### WHAT TO PRODUCE
Some of the lines below need repeating. Reproduce exactly those between the lines holding "L-ascorbate biosynthesis via" and "L-gulono-1,4-lactone + O2", inclusive.

### SOURCE RECORDS
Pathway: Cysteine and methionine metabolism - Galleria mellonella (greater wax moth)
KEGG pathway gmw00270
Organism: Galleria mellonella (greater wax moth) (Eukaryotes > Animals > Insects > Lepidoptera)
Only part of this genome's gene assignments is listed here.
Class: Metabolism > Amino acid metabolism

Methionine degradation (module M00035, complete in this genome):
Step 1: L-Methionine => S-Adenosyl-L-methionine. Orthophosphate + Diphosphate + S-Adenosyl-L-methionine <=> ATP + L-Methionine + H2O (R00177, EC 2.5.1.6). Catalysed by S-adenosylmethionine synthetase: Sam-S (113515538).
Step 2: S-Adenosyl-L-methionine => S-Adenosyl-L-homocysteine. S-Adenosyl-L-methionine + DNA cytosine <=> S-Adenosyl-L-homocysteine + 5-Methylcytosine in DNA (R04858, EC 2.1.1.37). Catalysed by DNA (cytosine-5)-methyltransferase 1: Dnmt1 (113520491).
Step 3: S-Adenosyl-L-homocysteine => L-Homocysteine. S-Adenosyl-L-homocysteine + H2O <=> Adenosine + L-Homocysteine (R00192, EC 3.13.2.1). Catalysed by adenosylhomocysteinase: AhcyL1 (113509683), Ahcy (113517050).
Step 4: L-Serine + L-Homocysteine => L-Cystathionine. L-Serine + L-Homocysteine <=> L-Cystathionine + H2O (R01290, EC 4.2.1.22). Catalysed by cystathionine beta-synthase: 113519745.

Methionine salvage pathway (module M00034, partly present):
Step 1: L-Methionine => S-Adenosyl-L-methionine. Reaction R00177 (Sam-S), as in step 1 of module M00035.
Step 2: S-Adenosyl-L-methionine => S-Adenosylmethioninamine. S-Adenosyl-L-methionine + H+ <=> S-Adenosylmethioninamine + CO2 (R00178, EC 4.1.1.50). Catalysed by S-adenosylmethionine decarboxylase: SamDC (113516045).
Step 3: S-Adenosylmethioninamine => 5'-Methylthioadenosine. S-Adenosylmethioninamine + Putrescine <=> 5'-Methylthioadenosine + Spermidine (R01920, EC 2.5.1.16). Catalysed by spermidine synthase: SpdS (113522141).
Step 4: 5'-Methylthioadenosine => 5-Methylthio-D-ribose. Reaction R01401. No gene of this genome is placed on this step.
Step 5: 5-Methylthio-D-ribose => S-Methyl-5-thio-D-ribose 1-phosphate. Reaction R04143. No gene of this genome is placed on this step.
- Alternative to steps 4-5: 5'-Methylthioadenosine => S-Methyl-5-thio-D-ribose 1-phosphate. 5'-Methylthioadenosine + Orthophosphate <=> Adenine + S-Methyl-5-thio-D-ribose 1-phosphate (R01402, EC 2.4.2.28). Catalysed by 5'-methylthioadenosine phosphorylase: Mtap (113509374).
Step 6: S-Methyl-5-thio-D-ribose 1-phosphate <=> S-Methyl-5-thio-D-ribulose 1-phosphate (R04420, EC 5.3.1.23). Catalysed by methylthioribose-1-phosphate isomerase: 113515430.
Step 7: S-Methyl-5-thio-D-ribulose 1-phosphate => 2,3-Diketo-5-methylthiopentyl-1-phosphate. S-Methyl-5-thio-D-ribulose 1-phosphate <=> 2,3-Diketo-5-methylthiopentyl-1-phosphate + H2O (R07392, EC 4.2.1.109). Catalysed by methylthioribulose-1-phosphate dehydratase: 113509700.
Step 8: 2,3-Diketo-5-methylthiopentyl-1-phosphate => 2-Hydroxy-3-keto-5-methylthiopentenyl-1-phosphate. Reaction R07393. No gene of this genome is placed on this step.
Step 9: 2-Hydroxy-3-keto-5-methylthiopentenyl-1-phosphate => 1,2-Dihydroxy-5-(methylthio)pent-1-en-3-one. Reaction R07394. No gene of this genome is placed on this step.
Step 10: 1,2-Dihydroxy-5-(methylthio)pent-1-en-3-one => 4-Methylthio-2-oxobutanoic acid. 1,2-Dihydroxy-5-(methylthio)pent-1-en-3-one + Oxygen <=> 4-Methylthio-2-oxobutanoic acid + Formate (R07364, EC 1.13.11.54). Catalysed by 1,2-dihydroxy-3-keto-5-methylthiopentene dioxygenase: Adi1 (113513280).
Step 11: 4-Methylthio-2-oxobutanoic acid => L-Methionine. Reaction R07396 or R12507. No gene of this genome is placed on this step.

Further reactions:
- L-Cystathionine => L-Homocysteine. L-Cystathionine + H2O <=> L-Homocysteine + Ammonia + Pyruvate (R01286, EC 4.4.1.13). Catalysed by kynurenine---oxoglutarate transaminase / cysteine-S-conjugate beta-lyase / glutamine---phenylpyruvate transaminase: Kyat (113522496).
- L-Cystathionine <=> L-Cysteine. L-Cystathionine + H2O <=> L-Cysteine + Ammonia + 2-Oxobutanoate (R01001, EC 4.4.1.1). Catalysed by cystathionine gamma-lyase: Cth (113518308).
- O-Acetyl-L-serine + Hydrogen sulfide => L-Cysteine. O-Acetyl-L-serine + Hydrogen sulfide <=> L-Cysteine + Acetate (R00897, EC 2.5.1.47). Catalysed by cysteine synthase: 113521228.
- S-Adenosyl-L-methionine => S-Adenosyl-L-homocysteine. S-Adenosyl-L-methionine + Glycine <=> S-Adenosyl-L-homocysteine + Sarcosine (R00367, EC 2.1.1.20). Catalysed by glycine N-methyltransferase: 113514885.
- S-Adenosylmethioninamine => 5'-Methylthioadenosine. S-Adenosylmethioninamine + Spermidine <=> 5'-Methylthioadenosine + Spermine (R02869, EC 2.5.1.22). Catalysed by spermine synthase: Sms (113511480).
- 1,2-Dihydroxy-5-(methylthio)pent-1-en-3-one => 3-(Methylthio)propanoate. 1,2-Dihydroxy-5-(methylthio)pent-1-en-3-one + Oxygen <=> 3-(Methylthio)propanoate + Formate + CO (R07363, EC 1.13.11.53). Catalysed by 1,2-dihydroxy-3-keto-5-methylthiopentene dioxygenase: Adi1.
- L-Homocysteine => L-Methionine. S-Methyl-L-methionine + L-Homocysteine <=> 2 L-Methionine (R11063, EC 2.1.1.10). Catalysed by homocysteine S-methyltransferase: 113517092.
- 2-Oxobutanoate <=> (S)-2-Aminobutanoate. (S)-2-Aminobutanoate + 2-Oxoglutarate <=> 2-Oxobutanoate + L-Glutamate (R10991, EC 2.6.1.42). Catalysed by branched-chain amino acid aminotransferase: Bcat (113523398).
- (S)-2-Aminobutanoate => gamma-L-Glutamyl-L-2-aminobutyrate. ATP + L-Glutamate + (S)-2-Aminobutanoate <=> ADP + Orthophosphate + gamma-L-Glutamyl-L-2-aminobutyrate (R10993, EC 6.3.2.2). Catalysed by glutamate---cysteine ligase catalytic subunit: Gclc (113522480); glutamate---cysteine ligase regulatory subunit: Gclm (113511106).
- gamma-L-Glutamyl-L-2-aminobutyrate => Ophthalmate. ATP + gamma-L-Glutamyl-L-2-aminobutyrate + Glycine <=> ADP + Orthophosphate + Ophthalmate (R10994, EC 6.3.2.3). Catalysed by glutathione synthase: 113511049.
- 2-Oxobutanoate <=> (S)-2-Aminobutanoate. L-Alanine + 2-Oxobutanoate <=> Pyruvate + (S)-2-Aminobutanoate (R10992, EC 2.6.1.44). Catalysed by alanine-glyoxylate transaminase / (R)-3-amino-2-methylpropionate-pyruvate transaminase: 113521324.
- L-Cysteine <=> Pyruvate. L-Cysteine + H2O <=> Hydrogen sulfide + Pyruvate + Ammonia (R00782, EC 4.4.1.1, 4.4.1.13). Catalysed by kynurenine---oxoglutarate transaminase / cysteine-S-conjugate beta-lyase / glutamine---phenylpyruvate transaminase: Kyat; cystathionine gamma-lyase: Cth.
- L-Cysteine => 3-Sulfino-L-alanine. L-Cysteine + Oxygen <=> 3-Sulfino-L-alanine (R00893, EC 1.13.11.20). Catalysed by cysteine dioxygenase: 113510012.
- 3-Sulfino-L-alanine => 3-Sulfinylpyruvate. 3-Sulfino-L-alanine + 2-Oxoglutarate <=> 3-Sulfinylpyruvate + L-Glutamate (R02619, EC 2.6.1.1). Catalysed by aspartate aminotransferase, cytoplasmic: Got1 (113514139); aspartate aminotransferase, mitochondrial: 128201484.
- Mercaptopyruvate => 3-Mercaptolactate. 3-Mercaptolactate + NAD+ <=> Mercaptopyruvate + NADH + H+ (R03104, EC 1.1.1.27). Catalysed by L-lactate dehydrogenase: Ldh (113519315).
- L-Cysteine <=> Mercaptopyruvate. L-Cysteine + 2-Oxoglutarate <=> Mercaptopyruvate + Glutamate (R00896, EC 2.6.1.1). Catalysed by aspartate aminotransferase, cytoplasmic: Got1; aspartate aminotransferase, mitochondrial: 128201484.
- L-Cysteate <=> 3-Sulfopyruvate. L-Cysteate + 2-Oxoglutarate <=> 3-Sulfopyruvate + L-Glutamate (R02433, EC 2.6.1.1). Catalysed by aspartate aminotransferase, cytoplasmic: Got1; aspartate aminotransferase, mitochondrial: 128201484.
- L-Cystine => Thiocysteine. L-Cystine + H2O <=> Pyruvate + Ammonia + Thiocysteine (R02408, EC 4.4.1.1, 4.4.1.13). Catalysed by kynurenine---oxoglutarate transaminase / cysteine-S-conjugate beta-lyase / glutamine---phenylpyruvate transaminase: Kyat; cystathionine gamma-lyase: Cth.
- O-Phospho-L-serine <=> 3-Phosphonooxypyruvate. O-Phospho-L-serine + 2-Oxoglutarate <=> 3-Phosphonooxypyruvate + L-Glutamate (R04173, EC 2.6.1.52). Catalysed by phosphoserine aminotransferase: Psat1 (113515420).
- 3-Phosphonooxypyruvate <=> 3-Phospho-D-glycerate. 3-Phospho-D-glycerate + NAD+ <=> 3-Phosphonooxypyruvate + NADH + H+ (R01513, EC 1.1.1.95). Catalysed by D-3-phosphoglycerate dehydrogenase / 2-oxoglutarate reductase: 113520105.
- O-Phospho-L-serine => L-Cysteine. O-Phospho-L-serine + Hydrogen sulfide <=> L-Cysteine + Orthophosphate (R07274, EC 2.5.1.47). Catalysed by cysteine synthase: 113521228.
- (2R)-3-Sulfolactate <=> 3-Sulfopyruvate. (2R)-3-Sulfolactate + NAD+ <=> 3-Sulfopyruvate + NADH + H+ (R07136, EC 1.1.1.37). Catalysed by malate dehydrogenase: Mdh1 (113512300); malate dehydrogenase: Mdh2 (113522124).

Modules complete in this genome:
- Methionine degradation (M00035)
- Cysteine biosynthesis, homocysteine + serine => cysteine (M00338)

==

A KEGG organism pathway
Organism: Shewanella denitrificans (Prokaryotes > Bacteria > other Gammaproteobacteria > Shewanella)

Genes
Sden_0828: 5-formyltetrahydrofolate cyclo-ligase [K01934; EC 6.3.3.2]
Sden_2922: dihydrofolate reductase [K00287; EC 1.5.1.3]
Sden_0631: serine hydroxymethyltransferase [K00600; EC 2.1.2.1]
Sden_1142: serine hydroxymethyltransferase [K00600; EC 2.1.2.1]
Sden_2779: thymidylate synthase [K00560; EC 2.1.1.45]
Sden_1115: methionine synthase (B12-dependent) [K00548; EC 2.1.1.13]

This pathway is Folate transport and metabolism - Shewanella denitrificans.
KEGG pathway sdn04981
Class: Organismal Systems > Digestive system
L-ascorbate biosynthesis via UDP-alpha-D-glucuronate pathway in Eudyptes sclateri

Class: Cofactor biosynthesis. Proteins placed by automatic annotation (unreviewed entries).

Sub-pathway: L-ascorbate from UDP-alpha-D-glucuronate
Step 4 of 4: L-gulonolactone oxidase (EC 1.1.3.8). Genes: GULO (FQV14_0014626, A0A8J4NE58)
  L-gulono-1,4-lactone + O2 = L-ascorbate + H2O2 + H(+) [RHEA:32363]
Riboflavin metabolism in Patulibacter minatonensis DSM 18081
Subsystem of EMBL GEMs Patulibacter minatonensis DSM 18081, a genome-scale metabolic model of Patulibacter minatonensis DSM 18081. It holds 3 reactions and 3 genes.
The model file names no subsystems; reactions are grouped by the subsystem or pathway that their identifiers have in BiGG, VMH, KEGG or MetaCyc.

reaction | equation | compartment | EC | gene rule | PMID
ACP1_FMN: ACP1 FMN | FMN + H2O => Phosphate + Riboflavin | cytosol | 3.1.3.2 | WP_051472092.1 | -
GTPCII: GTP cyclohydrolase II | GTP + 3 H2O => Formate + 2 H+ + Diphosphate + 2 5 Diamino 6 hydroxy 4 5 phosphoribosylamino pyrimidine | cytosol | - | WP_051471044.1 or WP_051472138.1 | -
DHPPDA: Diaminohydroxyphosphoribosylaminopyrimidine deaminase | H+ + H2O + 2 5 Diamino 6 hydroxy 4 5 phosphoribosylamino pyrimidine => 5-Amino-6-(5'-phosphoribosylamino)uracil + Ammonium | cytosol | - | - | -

### ANSWER BOX
L-ascorbate biosynthesis via UDP-alpha-D-glucuronate pathway in Eudyptes sclateri

Class: Cofactor biosynthesis. Proteins placed by automatic annotation (unreviewed entries).

Sub-pathway: L-ascorbate from UDP-alpha-D-glucuronate
Step 4 of 4: L-gulonolactone oxidase (EC 1.1.3.8). Genes: GULO (FQV14_0014626, A0A8J4NE58)
  L-gulono-1,4-lactone + O2 = L-ascorbate + H2O2 + H(+) [RHEA:32363]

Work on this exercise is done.